Hace años que Australia busca una gran campeona de tenis.
Al margen del sorprendente triunfo de Samantha Stosur en el US Open 2011, el
país de las Antípodas, una de las grandes potencias históricas del deporte de
la raqueta, llevaba 39 años sin ver a una gran campeona ilusionar al país.
Desde los tiempos de la memorable Evonne Goolagong, ganadora de 7 Grand Slams
entre 1971 y 1980.
Pero igual que Gran Bretaña encontró en Andy Murray el
sucesor de Fred Perry, Australia ha podido topar por fin con la mujer que tome
el relevo.

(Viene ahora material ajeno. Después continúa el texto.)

## Guanine ribonucleotide degradation, GMP => Urate (module M00959, partly present)
1. GMP => Guanosine. GMP + H2O <=> Guanosine + Orthophosphate (R01227, EC 3.1.3.5). Catalysed by 5'-nucleotidase: yhcR; 5'-nucleotidase: hdpA.
2. Guanosine <=> Guanine. Guanosine + Orthophosphate <=> Guanine + alpha-D-Ribose 1-phosphate (R02147, EC 2.4.2.1). Catalysed by purine-nucleoside phosphorylase: punA.
3. Guanine => Xanthine. Reaction R01676. No gene of this genome is placed on this step.
4. Xanthine => Urate. Reaction R02103 (DSM26151_07290, mop), as in step 7 of module M00958.

## Further reactions
Adenine <=> AMP. AMP + Diphosphate <=> Adenine + 5-Phospho-alpha-D-ribose 1-diphosphate (R00190, EC 2.4.2.7). Catalysed by adenine phosphoribosyltransferase: apt (DSM26151_27190).
Hypoxanthine => IMP. IMP + Diphosphate <=> Hypoxanthine + 5-Phospho-alpha-D-ribose 1-diphosphate (R01132, EC 2.4.2.8). Catalysed by hypoxanthine phosphoribosyltransferase: hpt (DSM26151_24320).
GMP => IMP. IMP + Ammonia + NADP+ <=> GMP + NADPH + H+ (R01134, EC 1.7.1.7). Catalysed by GMP reductase: guaB1 (DSM26151_09680).
dGTP => Deoxyguanosine. dGTP + H2O <=> Deoxyguanosine + Triphosphate (R01856, EC 3.1.5.1). Catalysed by dGTPase: DSM26151_04490, dgt (DSM26151_13680).
dGMP => Deoxyguanosine. dGMP + H2O <=> Deoxyguanosine + Orthophosphate (R01968, EC 3.1.3.5). Catalysed by 5'-nucleotidase: yhcR; 5'-nucleotidase: hdpA.
Deoxyguanosine <=> Guanine. Deoxyguanosine + Orthophosphate <=> Guanine + 2-Deoxy-D-ribose 1-phosphate (R01969, EC 2.4.2.1). Catalysed by purine-nucleoside phosphorylase: punA.
Guanine => GMP. GMP + Diphosphate <=> Guanine + 5-Phospho-alpha-D-ribose 1-diphosphate (R01229, EC 2.4.2.8). Catalysed by hypoxanthine phosphoribosyltransferase: hpt.
dGMP <=> dGDP. ATP + dGMP <=> ADP + dGDP (R02090, EC 2.7.4.8). Catalysed by guanylate kinase: gmk.
Uracil => UMP. UMP + Diphosphate <=> Uracil + 5-Phospho-alpha-D-ribose 1-diphosphate (R00966, EC 2.4.2.9). Catalysed by uracil phosphoribosyltransferase: upp (DSM26151_03000); pyrimidine operon attenuation protein / uracil phosphoribosyltransferase: pyrR (DSM26151_16260).
UMP => Uridine. UMP + H2O <=> Uridine + Orthophosphate (R00963, EC 3.1.3.5). Catalysed by 5'-nucleotidase: yhcR; 5'-nucleotidase: hdpA.
Uridine => UMP. ATP + Uridine <=> ADP + UMP (R00964, EC 2.7.1.48). Catalysed by uridine kinase: DSM26151_10800.
Uridine => UMP. GTP + Uridine <=> GDP + UMP (R00968, EC 2.7.1.48). Catalysed by uridine kinase: DSM26151_10800.
Uridine => Uracil. Uridine + H2O <=> Uracil + D-Ribose (R01080, EC 3.2.2.3). Catalysed by inosine/uridine nucleosidase: rihA (DSM26151_27670).
CMP => Cytidine. CMP + H2O <=> Cytidine + Orthophosphate (R00511, EC 3.1.3.5). Catalysed by 5'-nucleotidase: yhcR; 5'-nucleotidase: hdpA.
Cytidine => CMP. ATP + Cytidine <=> ADP + CMP (R00513, EC 2.7.1.48). Catalysed by uridine kinase: DSM26151_10800.
CMP <=> CDP. ATP + CMP <=> ADP + CDP (R00512, EC 2.7.4.25). Catalysed by CMP/dCMP kinase: cmk (DSM26151_12480).
Cytidine => CMP. GTP + Cytidine <=> GDP + CMP (R00517, EC 2.7.1.48). Catalysed by uridine kinase: DSM26151_10800.
Cytidine => Uridine. Cytidine + H2O <=> Uridine + Ammonia (R01878, EC 3.5.4.5). Catalysed by cytidine deaminase: cdd (DSM26151_08650).
dUMP => dUDP. ATP + dUMP <=> ADP + dUDP (R02098, EC 2.7.4.9). Catalysed by dTMP kinase: tmk.
dUMP => Deoxyuridine. dUMP + H2O <=> Deoxyuridine + Orthophosphate (R02102, EC 3.1.3.5). Catalysed by 5'-nucleotidase: yhcR; 5'-nucleotidase: hdpA.
Deoxyuridine => dUMP. ATP + Deoxyuridine <=> ADP + dUMP (R02099, EC 2.7.1.21). Catalysed by thymidine kinase: tdk (DSM26151_07730).
dCMP => Deoxycytidine. dCMP + H2O <=> Deoxycytidine + Orthophosphate (R01664, EC 3.1.3.5). Catalysed by 5'-nucleotidase: yhcR; 5'-nucleotidase: hdpA.
dCMP <=> dCDP. ATP + dCMP <=> ADP + dCDP (R01665, EC 2.7.4.25). Catalysed by CMP/dCMP kinase: cmk.
Deoxycytidine => Deoxyuridine. Deoxycytidine + H2O <=> Deoxyuridine + Ammonia (R02485, EC 3.5.4.5). Catalysed by cytidine deaminase: cdd.
dCTP => dUTP. dCTP + H2O <=> dUTP + Ammonia (R02325, EC 3.5.4.13). Catalysed by dCTP deaminase: dcd (DSM26151_29180).
dTMP => Thymidine. dTMP + H2O <=> Thymidine + Orthophosphate (R01569, EC 3.1.3.5). Catalysed by 5'-nucleotidase: yhcR; 5'-nucleotidase: hdpA.
Thymidine => dTMP. ATP + Thymidine <=> ADP + dTMP (R01567, EC 2.7.1.21). Catalysed by thymidine kinase: tdk.
Thymidine <=> Thymine. Thymidine + Orthophosphate <=> Thymine + 2-Deoxy-D-ribose 1-phosphate (R01570, EC 2.4.2.4). Catalysed by thymidine phosphorylase: deoA (DSM26151_08660).
Inosine => Hypoxanthine. Inosine + H2O <=> Hypoxanthine + D-Ribose (R01770, EC 3.2.2.2). Catalysed by inosine/uridine nucleosidase: rihA.
Adenosine <=> Adenine. Adenosine + Orthophosphate <=> Adenine + alpha-D-Ribose 1-phosphate (R01561, EC 2.4.2.1). Catalysed by purine-nucleoside phosphorylase: punA.
Xanthine => Xanthosine 5'-phosphate. Xanthosine 5'-phosphate + Diphosphate <=> Xanthine + 5-Phospho-alpha-D-ribose 1-diphosphate (R02142, EC 2.4.2.8). Catalysed by hypoxanthine phosphoribosyltransferase: hpt.
Xanthosine 5'-phosphate => Xanthosine. Xanthosine 5'-phosphate + H2O <=> Xanthosine + Orthophosphate (R02719, EC 3.1.3.5). Catalysed by 5'-nucleotidase: yhcR; 5'-nucleotidase: hdpA.
Xanthosine <=> Xanthine. Xanthosine + Orthophosphate <=> Xanthine + alpha-D-Ribose 1-phosphate (R02297, EC 2.4.2.1). Catalysed by purine-nucleoside phosphorylase: punA.
XTP => Xanthosine 5'-phosphate. XTP + H2O <=> Xanthosine 5'-phosphate + Diphosphate (R02720, EC 3.6.1.66). Catalysed by XTP/dITP diphosphohydrolase: DSM26151_19170.
dIDP <=> dITP. ATP + dIDP <=> ADP + dITP (R03530, EC 2.7.4.6). Catalysed by nucleoside-diphosphate kinase: ndkA.
dITP => 2'-Deoxyinosine 5'-phosphate. dITP + H2O <=> 2'-Deoxyinosine 5'-phosphate + Diphosphate (R03531, EC 3.6.1.66). Catalysed by XTP/dITP diphosphohydrolase: DSM26151_19170.
2'-Deoxyinosine 5'-phosphate => Deoxyinosine. 2'-Deoxyinosine 5'-phosphate + H2O <=> Deoxyinosine + Orthophosphate (R12958, EC 3.1.3.5). Catalysed by 5'-nucleotidase: yhcR; 5'-nucleotidase: hdpA.
Deoxyinosine <=> Hypoxanthine. Deoxyinosine + Orthophosphate <=> Hypoxanthine + 2-Deoxy-D-ribose 1-phosphate (R02748, EC 2.4.2.1). Catalysed by purine-nucleoside phosphorylase: punA.
IDP <=> ITP. ATP + IDP <=> ADP + ITP (R00722, EC 2.7.4.6). Catalysed by nucleoside-diphosphate kinase: ndkA.
dAMP <=> dADP. ATP + dAMP <=> ADP + dADP (R01547, EC 2.7.4.3). Catalysed by adenylate kinase: adk.
dAMP => Deoxyadenosine. dAMP + H2O <=> Deoxyadenosine + Orthophosphate (R02088, EC 3.1.3.5). Catalysed by 5'-nucleotidase: yhcR; 5'-nucleotidase: hdpA.
Deoxyadenosine => Deoxyinosine. Deoxyadenosine + H2O <=> Deoxyinosine + Ammonia (R02556, EC 3.5.4.4). Catalysed by adenosine deaminase: add.
Deoxyadenosine <=> Adenine. Deoxyadenosine + Orthophosphate <=> Adenine + 2-Deoxy-D-ribose 1-phosphate (R02557, EC 2.4.2.1). Catalysed by purine-nucleoside phosphorylase: punA.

Ashleigh Barty, una pequeña tenista que rompe todos los estereotipos
del tenis actual al no llegar apenas al 1’66 de estatura, de origen aborigen
como la legendaria Goolagong, y que ha hecho saltar la lógica por los aires al
ganar, a sus 23 años, su primer Grand Slam. Y en el escenario más impredecible
para una tenista australiana: en la tierra de Roland Garros.
Barty ha estado predestinada al éxito desde su época
adolescente, cuando se proclamó campeona de Wimbledon 2011 y del Open de Australia
2012 en categoría júnior, siendo, en aquel momento, una de las principales
promesas del tenis femenino mundial, y la gran esperanza del tenis australiano,
sumido en una crisis -masculina y femenina- desde hacía varios años.
Pero el camino de Barty no sería de rosas: pese a explotar
como doblista con apenas 17 años -llegó a tres finales de Grand Slam de dobles
en 2013-, el desgaste emocional que le supuso la llegada a la cima acabó con su
carrera. Con sólo 18 años, y tras el US Open 2014, Barty anunciaba al mundo que
dejaba al tenis. En 2013, precisamente, apenas había pasado 20 días del año en
casa. Para una niña de 17 años, era demasiado.
Decidió dedicarse al cricket, uno de los deportes más
populares en Oceanía, y llegó a competir, con las Brisbane Heat, en la liga
femenina de cricket australiana. Sus habilidades en este deporte asombraron al
mundo, alcanzando con facilidad el nivel de las jugadoras que llevaban toda la
vida dedicándose a ello, pero, tras competir durante toda la temporada 2015, optó
por regresar al tenis. A su hogar. Al lugar en el que estaba predestinada a
triunfar.
“Me siento renovada y lista para seguir de nuevo”,
reconocía Ashleigh Barty, de 19 años, al principio de la temporada 2016, en la
que comenzaba su ‘segunda’ trayectoria como tenista. Y los resultados no
tardaron en llegar, pues logró su primer título WTA en marzo de 2017, en Kuala
Lumpur, consiguiendo acabar la temporada entre las 20 mejores jugadoras del
mundo.
Tras un decente 2018 -entró en el top 15 y ganó el US Open en
categoría de dobles-, su explosión ha llegado en 2019: cuartos de final en el
Open de Australia, con una inolvidable victoria ante Maria Sharapova, su primer
gran título en Miami, y, ya como miembro del top 10, Roland Garros 2019. El
éxito que nadie, probablemente ni ella misma esperaba.
Y es que Barty escenifica, pese a su baja estatura, la
tradicional escuela australiana: correoso juego desde el fondo de la pista, uso
de golpes cortados y, sobre todo, una gran habilidad en la red. Y por ello,
muchas miradas apuntaban a ella como futurible campeona de Wimbledon. Pero los
sucesos se adelantaron en París. Con las sorprendentes eliminaciones de algunas
de las favoritas como Halep, Kvitova o Bertens, la australiana se plantó en la
final, donde arrolló a la jovencísima Vondruosova en dos sets.
Ahora, situada en el número 2 del mundo y con una clara
ventaja en la cima de la clasificación anual de la WTA, Barty ha dejado de ser
‘la nueva Goolagong’. Ahora esta promesa, que dejó de creer en sí misma para
probar suerte en otro deporte, tiene su propio espacio en la historia del
tenis, devolviendo a Australia, una de las cuatro naciones que paralizan cada
año al mundo del tenis durante dos semanas al organizar un Grand Slam, al sitio
que merecía. Australia ya tiene su campeona.